*DESCRIPTION OF THE TASK*:
Scan the listing for "GLNG" and copy out each line that has it.

*SOURCE MATERIAL*:
☆ ☆ ☆ ☆ ☆

YMR011W_GLNG_Golgi_N_linked_glycosylation_II_sec_MPOLI_complex: YMR011W M8 GLNG Golgi N linked glycosylation II sec MPOLI complex | 9 GDP-alpha-D-mannose + YMR011W_M8_GNG_G1 -> 9 GDP + YMR011W_M8_GNG_G2 | Golgi | - | - | -
YMR011W_GLNG_Golgi_N_linked_glycosylation_III_sec_MPoLII_complex: YMR011W M8 GLNG Golgi N linked glycosylation III sec MPoLII complex | 30 GDP-alpha-D-mannose + YMR011W_M8_GNG_G2 -> 30 GDP + YMR011W_M8_GNG_G3 | Golgi | - | - | -
YMR011W_GLNG_Golgi_N_linked_glycosylation_II_sec_Mnn1p_Mnn2p_Mnn5p_complex: YMR011W M8 GLNG Golgi N linked glycosylation II sec Mnn1p Mnn2p Mnn5p complex | GDP-alpha-D-mannose + YMR011W_M8_GNG_G3 -> GDP + YMR011W_M8_GNG_G4 | Golgi | - | - | -
YMR011W_Mature: YMR011W_M8_GNG_G4 Mature | YMR011W_M8_GNG_G4 -> YMR011W_M8_GNG_G4_mature | Golgi | - | - | -
YMR013C_misfold_ERAD_sec_Kar2p_complex: YMR013C ERAD misfold sec Kar2p complex | 13 H2O + 13 ATP + YMR013C -> 13 H+ + 13 phosphate + 13 ADP + YMR013C_misf | endoplasmic reticulum | - | - | -
YMR013C_ERAD2B | YMR013C_misf -> YMR013C_misf_G1 | endoplasmic reticulum | - | - | -
YMR013C_ERAD3B: YMR013C_ER no real function3 | YMR013C_misf_G1 -> YMR013C_misf_G2 | endoplasmic reticulum | - | - | -
YMR013C_ERAD4B: YMR013C_ER no real function4 | YMR013C_misf_G2 -> YMR013C_misf_G3 | endoplasmic reticulum | - | - | -
YMR013C_ERAD5B: YMR013C_GPImisfoldII | YMR013C_misf_G3 -> YMR013C_misf_G4 | endoplasmic reticulum | - | - | -
YMR013C_ERADM_sec_Cue1p_Ubc6p_Ubc7p_Hrd1p_Hrd3p_Der1p_complex: YMR013C sec Cue1p Ubc6p Ubc7p Hrd1p Hrd3p Der1p complex | YMR013C_misf_G4 -> YMR013C_misf_G5 | endoplasmic reticulum | - | - | -
YMR013C_ERADM2_sec_Cue1p_Ubc6p_Ubc7p_Doa10p_complex | YMR013C_misf_G4 -> YMR013C_misf_G5 | endoplasmic reticulum | - | - | -
YMR013C_cycle_accumulation | YMR013C_misf -> YMR013C_misf2 | endoplasmic reticulum | - | - | -
YMR013C_cycle_accumulation_sec_acc_Kar2p_complex: YMR013C cycle accumulation sec acc kar2p complex | 130 H2O + 130 ATP + YMR013C_misf2 -> 130 H+ + 130 phosphate + 130 ADP + YMR013C_misfolding_acc | endoplasmic reticulum | - | - | -
YMR013C_ERAD7C_sec_Dsk2p_Rad23p_Uba1p_complex: YMR013C ERAD sec Dsk2p Rad23p Uba1p complex | YMR013C_misf_G6 -> YMR013C_misfolding | cytoplasm | - | - | -
YMR013C_degradation_misfolding_c | YMR013C_misfolding -> YMR013C_subunit | cytoplasm | - | - | -
r_YMR013C_subunit_degradation | 674 H2O + 674 ATP + YMR013C_subunit -> 674 H+ + 674 phosphate + 16 L-glutamate + 13 L-methionine + 17 L-alanine + 15 L-glutamine + 674 ADP + 17 L-aspartate + 26 L-glycine + 18 L-arginine + 24 L-asparagine + 45 L-serine + 8 L-cysteine + 8 L-histidine + 68 L-isoleucine + 17 L-proline + 33 L-threonine + 7 L-tryptophan + 16 L-tyrosine + 81 L-leucine + 25 L-lysine + 37 L-phenylalanine + 29 L-valine | cytoplasm | - | - | -
YMR013C_COPII_TransM_ERGL1B_sec_Sec12p_Sar1p_Sec23p_Sec24p_Bet1p_Bos1p_complex: YMR013C_COPII_TransM_ERGL1B_sec_Sec12p_Sar1p_Sec23p_Sec24p_Bet1p_Bos1p_complex Pre budding complex forming for soluble proteins | H2O + GTP + YMR013C -> H+ + phosphate + GDP + YMR013C_COP_coated | endoplasmic reticulum | - | - | -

☆ ☆ ☆ ☆ ☆

*TASK SOLUTION*:
YMR011W_GLNG_Golgi_N_linked_glycosylation_II_sec_MPOLI_complex: YMR011W M8 GLNG Golgi N linked glycosylation II sec MPOLI complex | 9 GDP-alpha-D-mannose + YMR011W_M8_GNG_G1 -> 9 GDP + YMR011W_M8_GNG_G2 | Golgi | - | - | -
YMR011W_GLNG_Golgi_N_linked_glycosylation_III_sec_MPoLII_complex: YMR011W M8 GLNG Golgi N linked glycosylation III sec MPoLII complex | 30 GDP-alpha-D-mannose + YMR011W_M8_GNG_G2 -> 30 GDP + YMR011W_M8_GNG_G3 | Golgi | - | - | -
YMR011W_GLNG_Golgi_N_linked_glycosylation_II_sec_Mnn1p_Mnn2p_Mnn5p_complex: YMR011W M8 GLNG Golgi N linked glycosylation II sec Mnn1p Mnn2p Mnn5p complex | GDP-alpha-D-mannose + YMR011W_M8_GNG_G3 -> GDP + YMR011W_M8_GNG_G4 | Golgi | - | - | -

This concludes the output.